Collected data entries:
Organism: Homo sapiens
Source: Enrichr library GTEx Tissues V8 2023
Set type: genes expressed above or below average in a tissue or tissue sample
Resource: https://gtexportal.org/home/

Up-regulated or higher (100):
- ADGRD2 (adhesion G protein-coupled receptor D2)
- ARFGAP1 (ARF GTPase activating protein 1)
- ARHGAP36 (Rho GTPase activating protein 36)
- ASCL1 (achaete-scute family bHLH transcription factor 1)
- ASIC4 (acid sensing ion channel subunit family member 4)
- AVPR1B (arginine vasopressin receptor 1B)
- BAIAP3 (BAI1 associated protein 3)
- BPIFB3 (BPI fold containing family B member 3)
- C14orf39 (chromosome 14 open reading frame 39)
- C17orf107 (chromosome 17 open reading frame 107)
- C21orf58 (chromosome 21 open reading frame 58)
- C2CD4A (C2 calcium dependent domain containing 4A)
- C2orf15 (chromosome 2 open reading frame 15)
- CBARP (CACN subunit beta associated regulatory protein)
- CDKN2A (cyclin dependent kinase inhibitor 2A)
- CDRT4 (CMT1A duplicated region transcript 4)
- CFAP47 (cilia and flagella associated protein 47)
- CFC1 (cryptic, EGF-CFC family member 1)
- CGA (glycoprotein hormones, alpha polypeptide)
- CHGB (chromogranin B)
- CHST8 (carbohydrate sulfotransferase 8)
- CNGA3 (cyclic nucleotide gated channel subunit alpha 3)
- COL11A2 (collagen type XI alpha 2 chain)
- COL22A1 (collagen type XXII alpha 1 chain)
- COL9A2 (collagen type IX alpha 2 chain)
- CRHR2 (corticotropin releasing hormone receptor 2)
- CSHL1 (chorionic somatomammotropin hormone like 1)
- DGKK (diacylglycerol kinase kappa)
- FAM163A (family with sequence similarity 163 member A)
- FBXO16 (F-box protein 16)
- FFAR4 (free fatty acid receptor 4)
- FOXO6 (forkhead box O6)
- GAGE10 (G antigen 10)
- GAL (galanin and GMAP prepropeptide)
- GALR1 (galanin receptor 1)
- GCK (glucokinase)
- GH1 (growth hormone 1)
- GHRHR (growth hormone releasing hormone receptor)
- GHSR (growth hormone secretagogue receptor)
- GJB7 (gap junction protein beta 7)
- GJD2 (gap junction protein delta 2)
- GNAS (GNAS complex locus)
- GNB3 (G protein subunit beta 3)
- GPR50 (G protein-coupled receptor 50)
- HFM1 (helicase for meiosis 1)
- HTATSF1 (HIV-1 Tat specific factor 1)
- IGSF1 (immunoglobulin superfamily member 1)
- INSM1 (INSM transcriptional repressor 1)
- KCNH6 (potassium voltage-gated channel subfamily H member 6)
- KSR2 (kinase suppressor of ras 2)
- LHB (luteinizing hormone subunit beta)
- LHX3 (LIM homeobox 3)
- LMX1A (LIM homeobox transcription factor 1 alpha)
- MYO15A (myosin XVA)
- NAT16 (N-acetyltransferase 16 (putative))
- NEUROD4 (neuronal differentiation 4)
- NLRP1 (NLR family pyrin domain containing 1)
- NNAT (neuronatin)
- NPTX2 (neuronal pentraxin 2)
- OR10G3 (olfactory receptor family 10 subfamily G member 3)
- OR13C2 (olfactory receptor family 13 subfamily C member 2)
- OTOS (otospiralin)
- PCDHB1 (protocadherin beta 1)
- PCSK1N (proprotein convertase subtilisin/kexin type 1 inhibitor)
- PHF21B (PHD finger protein 21B)
- PLD3 (phospholipase D family member 3)
- POMC (proopiomelanocortin)
- POU1F1 (POU class 1 homeobox 1)
- PRL (prolactin)
- PRLHR (prolactin releasing hormone receptor)
- PROP1 (PROP paired-like homeobox 1)
- PTPRN (protein tyrosine phosphatase receptor type N)
- REC8 (REC8 meiotic cohesin complex component)
- RIIAD1 (regulatory subunit of type II PKA R-subunit domain containing 1)
- RIMBP2 (RIMS binding protein 2)
- RNF224 (ring finger protein 224)
- RPH3AL (rabphilin 3A like (without C2 domains))
- RTBDN (retbindin)
- SCG5 (secretogranin V)
- SIX6 (SIX homeobox 6)
- TAC4 (tachykinin precursor 4)
- TBX19 (T-box transcription factor 19)
- TCP11X1 (t-complex 11 family, X-linked 1)
- TCP11X2 (t-complex 11 family, X-linked 2)
- TGFBR3L (transforming growth factor beta receptor 3 like)
- TMEM244 (transmembrane protein 244)
- TMEM61 (transmembrane protein 61)
- TPH2 (tryptophan hydroxylase 2)
- TRHR (thyrotropin releasing hormone receptor)
- TRPC3 (transient receptor potential cation channel subfamily C member 3)
- TSHB (thyroid stimulating hormone subunit beta)
- UGT2A1 (UDP glucuronosyltransferase family 2 member A1 complex locus)
- VWA7 (von Willebrand factor A domain containing 7)
- VWDE (von Willebrand factor D and EGF domains)
- ZBTB49 (zinc finger and BTB domain containing 49)
- ZFR2 (zinc finger RNA binding protein 2)
- ZNF10 (zinc finger protein 10)
- ZNF667 (zinc finger protein 667)
- ZP1 (zona pellucida glycoprotein 1)
- ZSCAN1 (zinc finger and SCAN domain containing 1)

Gene list: Pituitary Male 60-69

◆ **What to do**
Print the records once more, exactly as they were given.

◆ **Exercise solution**
Organism: Homo sapiens
Source: Enrichr library GTEx Tissues V8 2023
Set type: genes expressed above or below average in a tissue or tissue sample
Resource: https://gtexportal.org/home/

Up-regulated or higher (100):
- ADGRD2 (adhesion G protein-coupled receptor D2)
- ARFGAP1 (ARF GTPase activating protein 1)
- ARHGAP36 (Rho GTPase activating protein 36)
- ASCL1 (achaete-scute family bHLH transcription factor 1)
- ASIC4 (acid sensing ion channel subunit family member 4)
- AVPR1B (arginine vasopressin receptor 1B)
- BAIAP3 (BAI1 associated protein 3)
- BPIFB3 (BPI fold containing family B member 3)
- C14orf39 (chromosome 14 open reading frame 39)
- C17orf107 (chromosome 17 open reading frame 107)
- C21orf58 (chromosome 21 open reading frame 58)
- C2CD4A (C2 calcium dependent domain containing 4A)
- C2orf15 (chromosome 2 open reading frame 15)
- CBARP (CACN subunit beta associated regulatory protein)
- CDKN2A (cyclin dependent kinase inhibitor 2A)
- CDRT4 (CMT1A duplicated region transcript 4)
- CFAP47 (cilia and flagella associated protein 47)
- CFC1 (cryptic, EGF-CFC family member 1)
- CGA (glycoprotein hormones, alpha polypeptide)
- CHGB (chromogranin B)
- CHST8 (carbohydrate sulfotransferase 8)
- CNGA3 (cyclic nucleotide gated channel subunit alpha 3)
- COL11A2 (collagen type XI alpha 2 chain)
- COL22A1 (collagen type XXII alpha 1 chain)
- COL9A2 (collagen type IX alpha 2 chain)
- CRHR2 (corticotropin releasing hormone receptor 2)
- CSHL1 (chorionic somatomammotropin hormone like 1)
- DGKK (diacylglycerol kinase kappa)
- FAM163A (family with sequence similarity 163 member A)
- FBXO16 (F-box protein 16)
- FFAR4 (free fatty acid receptor 4)
- FOXO6 (forkhead box O6)
- GAGE10 (G antigen 10)
- GAL (galanin and GMAP prepropeptide)
- GALR1 (galanin receptor 1)
- GCK (glucokinase)
- GH1 (growth hormone 1)
- GHRHR (growth hormone releasing hormone receptor)
- GHSR (growth hormone secretagogue receptor)
- GJB7 (gap junction protein beta 7)
- GJD2 (gap junction protein delta 2)
- GNAS (GNAS complex locus)
- GNB3 (G protein subunit beta 3)
- GPR50 (G protein-coupled receptor 50)
- HFM1 (helicase for meiosis 1)
- HTATSF1 (HIV-1 Tat specific factor 1)
- IGSF1 (immunoglobulin superfamily member 1)
- INSM1 (INSM transcriptional repressor 1)
- KCNH6 (potassium voltage-gated channel subfamily H member 6)
- KSR2 (kinase suppressor of ras 2)
- LHB (luteinizing hormone subunit beta)
- LHX3 (LIM homeobox 3)
- LMX1A (LIM homeobox transcription factor 1 alpha)
- MYO15A (myosin XVA)
- NAT16 (N-acetyltransferase 16 (putative))
- NEUROD4 (neuronal differentiation 4)
- NLRP1 (NLR family pyrin domain containing 1)
- NNAT (neuronatin)
- NPTX2 (neuronal pentraxin 2)
- OR10G3 (olfactory receptor family 10 subfamily G member 3)
- OR13C2 (olfactory receptor family 13 subfamily C member 2)
- OTOS (otospiralin)
- PCDHB1 (protocadherin beta 1)
- PCSK1N (proprotein convertase subtilisin/kexin type 1 inhibitor)
- PHF21B (PHD finger protein 21B)
- PLD3 (phospholipase D family member 3)
- POMC (proopiomelanocortin)
- POU1F1 (POU class 1 homeobox 1)
- PRL (prolactin)
- PRLHR (prolactin releasing hormone receptor)
- PROP1 (PROP paired-like homeobox 1)
- PTPRN (protein tyrosine phosphatase receptor type N)
- REC8 (REC8 meiotic cohesin complex component)
- RIIAD1 (regulatory subunit of type II PKA R-subunit domain containing 1)
- RIMBP2 (RIMS binding protein 2)
- RNF224 (ring finger protein 224)
- RPH3AL (rabphilin 3A like (without C2 domains))
- RTBDN (retbindin)
- SCG5 (secretogranin V)
- SIX6 (SIX homeobox 6)
- TAC4 (tachykinin precursor 4)
- TBX19 (T-box transcription factor 19)
- TCP11X1 (t-complex 11 family, X-linked 1)
- TCP11X2 (t-complex 11 family, X-linked 2)
- TGFBR3L (transforming growth factor beta receptor 3 like)
- TMEM244 (transmembrane protein 244)
- TMEM61 (transmembrane protein 61)
- TPH2 (tryptophan hydroxylase 2)
- TRHR (thyrotropin releasing hormone receptor)
- TRPC3 (transient receptor potential cation channel subfamily C member 3)
- TSHB (thyroid stimulating hormone subunit beta)
- UGT2A1 (UDP glucuronosyltransferase family 2 member A1 complex locus)
- VWA7 (von Willebrand factor A domain containing 7)
- VWDE (von Willebrand factor D and EGF domains)
- ZBTB49 (zinc finger and BTB domain containing 49)
- ZFR2 (zinc finger RNA binding protein 2)
- ZNF10 (zinc finger protein 10)
- ZNF667 (zinc finger protein 667)
- ZP1 (zona pellucida glycoprotein 1)
- ZSCAN1 (zinc finger and SCAN domain containing 1)

Gene list: Pituitary Male 60-69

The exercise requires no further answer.